Begin at the line below that has "Disease: Ewing sarcoma" and stop after the line that has "Synonyms: ES; Ewing's". Please restate only those lines, word for word.

--- RECORDS FOR PROCESSING Enclosed Below ---

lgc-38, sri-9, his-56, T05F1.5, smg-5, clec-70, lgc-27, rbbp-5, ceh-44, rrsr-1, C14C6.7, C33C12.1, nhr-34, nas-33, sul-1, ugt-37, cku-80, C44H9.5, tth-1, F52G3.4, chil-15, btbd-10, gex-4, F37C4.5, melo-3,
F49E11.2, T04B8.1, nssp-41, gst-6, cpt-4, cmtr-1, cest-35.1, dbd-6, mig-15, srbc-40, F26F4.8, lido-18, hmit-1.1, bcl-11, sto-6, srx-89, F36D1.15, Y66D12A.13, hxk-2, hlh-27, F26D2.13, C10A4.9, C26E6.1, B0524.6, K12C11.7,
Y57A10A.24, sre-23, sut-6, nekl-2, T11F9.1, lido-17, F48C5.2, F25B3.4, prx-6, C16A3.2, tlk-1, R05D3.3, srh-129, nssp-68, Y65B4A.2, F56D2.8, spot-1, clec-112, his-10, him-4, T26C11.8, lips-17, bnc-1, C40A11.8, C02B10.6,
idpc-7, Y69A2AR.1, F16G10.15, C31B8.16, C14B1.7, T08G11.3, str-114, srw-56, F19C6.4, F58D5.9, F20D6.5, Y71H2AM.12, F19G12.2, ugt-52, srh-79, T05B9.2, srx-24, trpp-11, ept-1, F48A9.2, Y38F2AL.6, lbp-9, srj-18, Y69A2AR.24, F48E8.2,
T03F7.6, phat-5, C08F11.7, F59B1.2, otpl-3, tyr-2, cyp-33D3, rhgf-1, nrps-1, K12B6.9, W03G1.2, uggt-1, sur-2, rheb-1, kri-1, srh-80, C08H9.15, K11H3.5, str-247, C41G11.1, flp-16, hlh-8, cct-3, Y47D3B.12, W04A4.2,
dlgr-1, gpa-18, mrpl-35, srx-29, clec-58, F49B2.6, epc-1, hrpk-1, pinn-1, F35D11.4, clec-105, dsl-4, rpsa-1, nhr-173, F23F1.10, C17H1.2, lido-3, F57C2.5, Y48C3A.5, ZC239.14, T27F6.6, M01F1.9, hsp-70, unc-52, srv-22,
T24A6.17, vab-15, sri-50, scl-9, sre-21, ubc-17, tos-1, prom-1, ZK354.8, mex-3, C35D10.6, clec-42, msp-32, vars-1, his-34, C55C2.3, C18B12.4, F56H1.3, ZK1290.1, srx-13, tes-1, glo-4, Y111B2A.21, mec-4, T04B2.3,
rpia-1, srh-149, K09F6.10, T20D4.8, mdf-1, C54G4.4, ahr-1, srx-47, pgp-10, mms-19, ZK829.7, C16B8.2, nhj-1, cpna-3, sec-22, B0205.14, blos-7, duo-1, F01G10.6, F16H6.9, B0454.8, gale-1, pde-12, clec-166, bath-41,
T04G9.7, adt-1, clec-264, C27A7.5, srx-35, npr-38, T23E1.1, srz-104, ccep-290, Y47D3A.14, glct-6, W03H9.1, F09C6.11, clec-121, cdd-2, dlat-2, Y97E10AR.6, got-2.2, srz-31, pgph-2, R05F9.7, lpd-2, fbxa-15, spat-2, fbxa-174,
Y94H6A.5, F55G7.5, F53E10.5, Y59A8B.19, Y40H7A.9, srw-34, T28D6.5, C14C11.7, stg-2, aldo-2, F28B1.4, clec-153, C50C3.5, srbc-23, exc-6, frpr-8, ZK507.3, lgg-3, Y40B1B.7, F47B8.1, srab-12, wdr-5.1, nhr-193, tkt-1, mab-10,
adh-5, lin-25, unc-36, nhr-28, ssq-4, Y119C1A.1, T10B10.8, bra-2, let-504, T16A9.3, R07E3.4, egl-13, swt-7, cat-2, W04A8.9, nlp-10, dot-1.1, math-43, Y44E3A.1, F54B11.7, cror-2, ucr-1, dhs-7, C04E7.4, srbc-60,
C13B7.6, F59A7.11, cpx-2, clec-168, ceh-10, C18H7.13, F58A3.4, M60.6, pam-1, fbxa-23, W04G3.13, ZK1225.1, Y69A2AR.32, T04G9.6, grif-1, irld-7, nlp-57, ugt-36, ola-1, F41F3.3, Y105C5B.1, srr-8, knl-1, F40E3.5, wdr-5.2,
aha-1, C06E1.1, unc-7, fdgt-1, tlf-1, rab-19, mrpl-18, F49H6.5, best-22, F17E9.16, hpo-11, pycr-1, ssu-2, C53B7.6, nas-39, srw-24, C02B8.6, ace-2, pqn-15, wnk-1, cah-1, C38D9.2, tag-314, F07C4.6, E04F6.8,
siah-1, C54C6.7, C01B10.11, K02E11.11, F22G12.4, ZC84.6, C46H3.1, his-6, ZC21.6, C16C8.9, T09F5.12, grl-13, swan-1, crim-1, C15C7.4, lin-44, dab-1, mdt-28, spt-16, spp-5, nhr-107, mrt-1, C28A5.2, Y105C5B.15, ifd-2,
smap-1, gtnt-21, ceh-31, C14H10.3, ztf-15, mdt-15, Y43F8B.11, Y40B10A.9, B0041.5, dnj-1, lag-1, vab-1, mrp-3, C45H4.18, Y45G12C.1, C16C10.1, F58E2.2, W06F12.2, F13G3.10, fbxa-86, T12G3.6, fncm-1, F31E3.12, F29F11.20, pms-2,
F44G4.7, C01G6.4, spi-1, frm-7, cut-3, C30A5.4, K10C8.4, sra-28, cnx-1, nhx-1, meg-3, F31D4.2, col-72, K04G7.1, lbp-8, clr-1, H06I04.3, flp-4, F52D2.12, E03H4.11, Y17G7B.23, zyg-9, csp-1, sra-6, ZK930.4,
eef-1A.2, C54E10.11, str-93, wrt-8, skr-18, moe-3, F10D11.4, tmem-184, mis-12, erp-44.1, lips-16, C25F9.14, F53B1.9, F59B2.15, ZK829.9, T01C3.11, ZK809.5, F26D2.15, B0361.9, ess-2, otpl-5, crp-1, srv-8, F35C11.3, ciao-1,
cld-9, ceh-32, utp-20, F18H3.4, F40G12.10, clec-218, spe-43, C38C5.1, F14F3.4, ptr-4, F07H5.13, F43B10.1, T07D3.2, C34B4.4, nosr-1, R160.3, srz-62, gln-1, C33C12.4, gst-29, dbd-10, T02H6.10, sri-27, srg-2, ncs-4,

--- End of Enclosed RECORDS FOR PROCESSING ---
--- RECORDS FOR PROCESSING Enclosed Below ---

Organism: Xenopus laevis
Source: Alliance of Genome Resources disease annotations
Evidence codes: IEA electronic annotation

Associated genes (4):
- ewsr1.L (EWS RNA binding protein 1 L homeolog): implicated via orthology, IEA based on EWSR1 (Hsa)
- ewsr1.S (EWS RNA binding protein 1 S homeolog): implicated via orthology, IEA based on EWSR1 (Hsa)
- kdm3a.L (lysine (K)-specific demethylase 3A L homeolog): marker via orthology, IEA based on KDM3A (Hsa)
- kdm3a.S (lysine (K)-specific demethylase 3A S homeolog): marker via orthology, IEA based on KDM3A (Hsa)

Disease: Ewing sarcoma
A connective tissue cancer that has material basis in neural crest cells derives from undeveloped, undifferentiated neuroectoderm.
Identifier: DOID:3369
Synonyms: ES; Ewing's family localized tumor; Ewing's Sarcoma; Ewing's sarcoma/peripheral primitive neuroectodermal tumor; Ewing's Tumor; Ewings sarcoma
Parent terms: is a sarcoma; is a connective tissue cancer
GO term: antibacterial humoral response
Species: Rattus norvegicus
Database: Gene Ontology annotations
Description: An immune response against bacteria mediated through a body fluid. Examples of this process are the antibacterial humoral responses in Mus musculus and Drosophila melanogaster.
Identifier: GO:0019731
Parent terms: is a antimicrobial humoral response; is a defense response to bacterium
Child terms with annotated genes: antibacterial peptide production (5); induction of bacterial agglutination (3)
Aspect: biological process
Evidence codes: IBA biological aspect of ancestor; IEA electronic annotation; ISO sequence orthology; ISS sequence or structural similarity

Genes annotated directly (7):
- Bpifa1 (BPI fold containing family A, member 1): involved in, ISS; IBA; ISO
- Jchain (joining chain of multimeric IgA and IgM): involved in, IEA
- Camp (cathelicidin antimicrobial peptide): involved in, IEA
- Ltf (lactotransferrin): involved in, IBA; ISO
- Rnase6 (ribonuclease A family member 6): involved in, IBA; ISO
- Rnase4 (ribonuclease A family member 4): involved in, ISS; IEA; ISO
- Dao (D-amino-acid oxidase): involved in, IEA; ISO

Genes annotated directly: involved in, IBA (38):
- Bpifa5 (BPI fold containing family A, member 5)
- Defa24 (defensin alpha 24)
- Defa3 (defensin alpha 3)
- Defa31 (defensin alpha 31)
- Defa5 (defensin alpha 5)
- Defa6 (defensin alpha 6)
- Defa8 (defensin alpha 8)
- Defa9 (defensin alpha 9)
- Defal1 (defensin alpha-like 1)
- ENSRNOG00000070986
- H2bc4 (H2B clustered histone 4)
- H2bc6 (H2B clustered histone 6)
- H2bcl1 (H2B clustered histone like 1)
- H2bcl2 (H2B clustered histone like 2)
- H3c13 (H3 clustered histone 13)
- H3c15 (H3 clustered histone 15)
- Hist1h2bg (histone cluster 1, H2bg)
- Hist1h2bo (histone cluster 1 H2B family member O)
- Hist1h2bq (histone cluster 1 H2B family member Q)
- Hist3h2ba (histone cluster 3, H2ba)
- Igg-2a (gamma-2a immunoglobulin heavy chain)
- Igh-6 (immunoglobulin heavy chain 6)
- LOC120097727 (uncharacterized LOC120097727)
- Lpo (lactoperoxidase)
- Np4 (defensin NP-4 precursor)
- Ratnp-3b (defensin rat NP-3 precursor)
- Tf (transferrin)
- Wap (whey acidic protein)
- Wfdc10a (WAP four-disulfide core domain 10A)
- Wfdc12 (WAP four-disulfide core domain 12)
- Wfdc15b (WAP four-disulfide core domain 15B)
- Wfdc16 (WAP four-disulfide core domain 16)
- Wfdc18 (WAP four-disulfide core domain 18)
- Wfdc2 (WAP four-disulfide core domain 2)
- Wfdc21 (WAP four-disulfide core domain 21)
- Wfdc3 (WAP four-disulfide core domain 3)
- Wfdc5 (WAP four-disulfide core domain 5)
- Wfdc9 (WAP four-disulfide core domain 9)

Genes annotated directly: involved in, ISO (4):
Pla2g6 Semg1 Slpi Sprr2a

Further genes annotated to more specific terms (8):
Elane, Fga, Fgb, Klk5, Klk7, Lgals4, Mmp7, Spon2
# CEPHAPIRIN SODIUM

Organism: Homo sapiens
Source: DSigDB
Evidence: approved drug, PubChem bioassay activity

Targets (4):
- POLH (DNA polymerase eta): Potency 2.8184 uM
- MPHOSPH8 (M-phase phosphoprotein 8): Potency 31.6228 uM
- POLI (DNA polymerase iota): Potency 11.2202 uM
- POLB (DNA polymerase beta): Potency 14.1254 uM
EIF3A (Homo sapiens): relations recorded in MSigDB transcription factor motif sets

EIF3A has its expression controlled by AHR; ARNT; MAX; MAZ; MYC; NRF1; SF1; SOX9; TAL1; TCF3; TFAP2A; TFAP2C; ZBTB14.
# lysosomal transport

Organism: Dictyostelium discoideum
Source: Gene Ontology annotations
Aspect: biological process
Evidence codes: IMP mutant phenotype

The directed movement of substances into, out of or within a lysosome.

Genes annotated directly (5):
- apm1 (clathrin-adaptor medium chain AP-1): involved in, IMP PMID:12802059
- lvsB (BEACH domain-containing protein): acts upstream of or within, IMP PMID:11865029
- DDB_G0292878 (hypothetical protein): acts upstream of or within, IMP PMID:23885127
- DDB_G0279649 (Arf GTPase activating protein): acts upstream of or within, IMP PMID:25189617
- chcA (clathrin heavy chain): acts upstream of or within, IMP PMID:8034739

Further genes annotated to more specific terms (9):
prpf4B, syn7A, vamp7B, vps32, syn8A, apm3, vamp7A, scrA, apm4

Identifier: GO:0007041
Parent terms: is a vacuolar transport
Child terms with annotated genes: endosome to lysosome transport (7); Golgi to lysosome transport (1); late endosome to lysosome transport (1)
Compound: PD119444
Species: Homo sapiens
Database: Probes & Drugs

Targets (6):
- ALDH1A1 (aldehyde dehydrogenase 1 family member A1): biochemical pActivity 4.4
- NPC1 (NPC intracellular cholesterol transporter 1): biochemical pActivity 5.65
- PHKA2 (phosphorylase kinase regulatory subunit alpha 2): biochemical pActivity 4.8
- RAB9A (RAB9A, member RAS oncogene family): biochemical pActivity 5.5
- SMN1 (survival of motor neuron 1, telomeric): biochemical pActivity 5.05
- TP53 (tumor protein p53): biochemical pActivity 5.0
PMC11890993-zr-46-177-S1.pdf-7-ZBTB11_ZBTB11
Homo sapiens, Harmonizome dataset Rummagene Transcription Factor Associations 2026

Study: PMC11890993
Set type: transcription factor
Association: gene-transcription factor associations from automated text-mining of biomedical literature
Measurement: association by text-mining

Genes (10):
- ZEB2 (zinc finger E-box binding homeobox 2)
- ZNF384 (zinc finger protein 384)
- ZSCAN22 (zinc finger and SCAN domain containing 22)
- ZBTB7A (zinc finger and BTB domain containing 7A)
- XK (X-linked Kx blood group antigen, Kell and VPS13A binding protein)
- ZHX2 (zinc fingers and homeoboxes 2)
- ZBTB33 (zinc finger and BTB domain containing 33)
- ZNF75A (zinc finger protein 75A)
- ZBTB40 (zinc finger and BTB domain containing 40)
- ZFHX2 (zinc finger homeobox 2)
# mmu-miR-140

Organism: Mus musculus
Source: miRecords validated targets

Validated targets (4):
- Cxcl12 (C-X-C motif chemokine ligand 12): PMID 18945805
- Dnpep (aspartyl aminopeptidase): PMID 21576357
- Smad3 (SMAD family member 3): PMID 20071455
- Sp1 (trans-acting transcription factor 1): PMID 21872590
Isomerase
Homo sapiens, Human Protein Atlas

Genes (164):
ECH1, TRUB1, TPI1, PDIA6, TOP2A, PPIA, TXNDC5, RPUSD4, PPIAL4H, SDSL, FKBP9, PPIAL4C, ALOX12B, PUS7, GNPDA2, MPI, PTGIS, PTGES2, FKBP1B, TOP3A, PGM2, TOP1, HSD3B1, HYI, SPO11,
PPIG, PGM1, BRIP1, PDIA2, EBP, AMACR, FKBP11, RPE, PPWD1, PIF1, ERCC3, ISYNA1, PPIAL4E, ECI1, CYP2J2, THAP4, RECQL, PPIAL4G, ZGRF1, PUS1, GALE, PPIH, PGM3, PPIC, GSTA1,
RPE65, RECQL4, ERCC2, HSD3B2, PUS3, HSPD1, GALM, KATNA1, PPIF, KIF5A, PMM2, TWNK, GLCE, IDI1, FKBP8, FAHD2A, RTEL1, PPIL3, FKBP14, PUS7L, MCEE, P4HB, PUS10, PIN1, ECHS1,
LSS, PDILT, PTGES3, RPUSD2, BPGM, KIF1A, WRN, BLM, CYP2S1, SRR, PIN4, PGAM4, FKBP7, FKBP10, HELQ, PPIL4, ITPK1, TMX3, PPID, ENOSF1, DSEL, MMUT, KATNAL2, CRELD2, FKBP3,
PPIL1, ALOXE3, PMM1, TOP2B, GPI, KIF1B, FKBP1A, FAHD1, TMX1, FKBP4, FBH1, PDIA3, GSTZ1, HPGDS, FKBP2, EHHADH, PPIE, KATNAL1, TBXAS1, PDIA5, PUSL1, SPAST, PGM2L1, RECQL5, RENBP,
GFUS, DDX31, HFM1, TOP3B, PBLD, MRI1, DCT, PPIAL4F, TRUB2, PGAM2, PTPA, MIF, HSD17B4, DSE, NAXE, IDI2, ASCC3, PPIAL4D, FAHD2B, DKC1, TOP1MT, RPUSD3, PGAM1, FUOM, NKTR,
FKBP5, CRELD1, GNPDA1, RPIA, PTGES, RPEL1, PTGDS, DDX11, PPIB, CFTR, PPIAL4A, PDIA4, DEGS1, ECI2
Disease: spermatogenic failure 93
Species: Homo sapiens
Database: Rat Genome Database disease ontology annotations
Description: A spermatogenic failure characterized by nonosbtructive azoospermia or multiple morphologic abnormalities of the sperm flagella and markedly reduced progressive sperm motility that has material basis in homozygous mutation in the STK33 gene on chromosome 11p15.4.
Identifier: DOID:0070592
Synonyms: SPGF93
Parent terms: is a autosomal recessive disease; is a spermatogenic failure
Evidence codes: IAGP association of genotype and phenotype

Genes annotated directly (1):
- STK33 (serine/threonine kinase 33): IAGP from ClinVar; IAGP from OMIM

--- End of Enclosed RECORDS FOR PROCESSING ---
--- RECORDS FOR PROCESSING Enclosed Below ---

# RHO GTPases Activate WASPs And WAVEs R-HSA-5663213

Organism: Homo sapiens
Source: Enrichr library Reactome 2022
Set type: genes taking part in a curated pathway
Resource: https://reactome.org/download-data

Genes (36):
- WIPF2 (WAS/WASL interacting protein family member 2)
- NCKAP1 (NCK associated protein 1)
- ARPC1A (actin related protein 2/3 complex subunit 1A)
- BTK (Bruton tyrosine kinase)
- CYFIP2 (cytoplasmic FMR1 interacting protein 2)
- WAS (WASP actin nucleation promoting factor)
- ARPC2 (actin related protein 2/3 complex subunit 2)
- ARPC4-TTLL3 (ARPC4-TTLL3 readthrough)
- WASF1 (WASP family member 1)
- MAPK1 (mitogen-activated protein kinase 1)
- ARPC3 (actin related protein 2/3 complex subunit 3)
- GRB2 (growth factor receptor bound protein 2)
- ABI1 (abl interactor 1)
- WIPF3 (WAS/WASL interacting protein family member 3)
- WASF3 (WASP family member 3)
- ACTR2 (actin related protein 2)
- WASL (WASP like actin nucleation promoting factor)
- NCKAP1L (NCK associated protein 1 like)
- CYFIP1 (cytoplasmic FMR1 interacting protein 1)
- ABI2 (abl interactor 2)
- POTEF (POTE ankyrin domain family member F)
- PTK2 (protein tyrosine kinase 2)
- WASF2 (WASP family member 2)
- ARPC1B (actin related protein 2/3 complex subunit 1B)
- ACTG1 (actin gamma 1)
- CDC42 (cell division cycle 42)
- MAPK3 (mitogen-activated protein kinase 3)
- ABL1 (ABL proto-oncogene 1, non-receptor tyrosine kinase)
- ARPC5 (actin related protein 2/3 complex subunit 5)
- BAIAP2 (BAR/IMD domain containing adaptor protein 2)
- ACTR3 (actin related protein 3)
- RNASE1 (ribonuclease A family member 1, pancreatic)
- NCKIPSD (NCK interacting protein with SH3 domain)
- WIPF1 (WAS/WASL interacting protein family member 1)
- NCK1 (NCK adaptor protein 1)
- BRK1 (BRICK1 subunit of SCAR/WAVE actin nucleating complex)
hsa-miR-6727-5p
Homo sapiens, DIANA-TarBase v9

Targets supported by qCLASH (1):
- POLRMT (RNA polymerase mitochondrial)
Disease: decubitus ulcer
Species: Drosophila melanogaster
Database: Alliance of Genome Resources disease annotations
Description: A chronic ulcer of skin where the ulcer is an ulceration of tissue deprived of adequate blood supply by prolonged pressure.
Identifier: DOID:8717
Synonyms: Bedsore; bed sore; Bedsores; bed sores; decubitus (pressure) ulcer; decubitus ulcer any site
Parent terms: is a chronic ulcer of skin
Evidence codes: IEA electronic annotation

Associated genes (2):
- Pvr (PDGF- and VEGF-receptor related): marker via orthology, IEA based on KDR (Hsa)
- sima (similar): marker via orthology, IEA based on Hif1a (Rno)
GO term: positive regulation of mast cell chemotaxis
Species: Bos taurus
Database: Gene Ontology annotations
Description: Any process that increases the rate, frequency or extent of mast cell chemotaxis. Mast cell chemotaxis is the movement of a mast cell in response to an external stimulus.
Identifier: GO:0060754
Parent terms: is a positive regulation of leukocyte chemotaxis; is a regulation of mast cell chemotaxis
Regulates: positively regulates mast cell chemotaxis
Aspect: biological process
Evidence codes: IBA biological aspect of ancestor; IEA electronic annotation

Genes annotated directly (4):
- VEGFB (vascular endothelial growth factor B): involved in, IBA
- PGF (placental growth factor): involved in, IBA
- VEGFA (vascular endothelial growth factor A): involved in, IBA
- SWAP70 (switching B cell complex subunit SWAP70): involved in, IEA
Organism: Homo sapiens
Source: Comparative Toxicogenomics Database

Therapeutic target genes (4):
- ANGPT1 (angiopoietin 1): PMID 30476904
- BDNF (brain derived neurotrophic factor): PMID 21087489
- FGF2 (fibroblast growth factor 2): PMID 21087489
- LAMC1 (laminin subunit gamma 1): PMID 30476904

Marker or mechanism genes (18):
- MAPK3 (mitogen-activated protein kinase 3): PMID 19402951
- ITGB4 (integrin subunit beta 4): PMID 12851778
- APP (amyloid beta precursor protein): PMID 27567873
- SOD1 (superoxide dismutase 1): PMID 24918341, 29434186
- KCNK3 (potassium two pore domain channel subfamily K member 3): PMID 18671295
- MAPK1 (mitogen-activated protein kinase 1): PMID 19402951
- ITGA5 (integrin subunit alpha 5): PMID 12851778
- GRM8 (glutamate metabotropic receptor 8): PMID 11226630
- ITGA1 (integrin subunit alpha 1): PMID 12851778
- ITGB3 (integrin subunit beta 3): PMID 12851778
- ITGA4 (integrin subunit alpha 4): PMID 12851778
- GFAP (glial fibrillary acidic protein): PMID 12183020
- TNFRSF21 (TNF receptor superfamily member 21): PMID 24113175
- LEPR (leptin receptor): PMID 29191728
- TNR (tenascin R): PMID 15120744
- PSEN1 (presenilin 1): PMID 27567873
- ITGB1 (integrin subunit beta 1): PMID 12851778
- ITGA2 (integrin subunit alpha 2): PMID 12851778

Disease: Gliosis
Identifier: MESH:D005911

--- End of Enclosed RECORDS FOR PROCESSING ---

**ANSWER FOR THE TASK**
Disease: Ewing sarcoma
A connective tissue cancer that has material basis in neural crest cells derives from undeveloped, undifferentiated neuroectoderm.
Identifier: DOID:3369
Synonyms: ES; Ewing's family localized tumor; Ewing's Sarcoma; Ewing's sarcoma/peripheral primitive neuroectodermal tumor; Ewing's Tumor; Ewings sarcoma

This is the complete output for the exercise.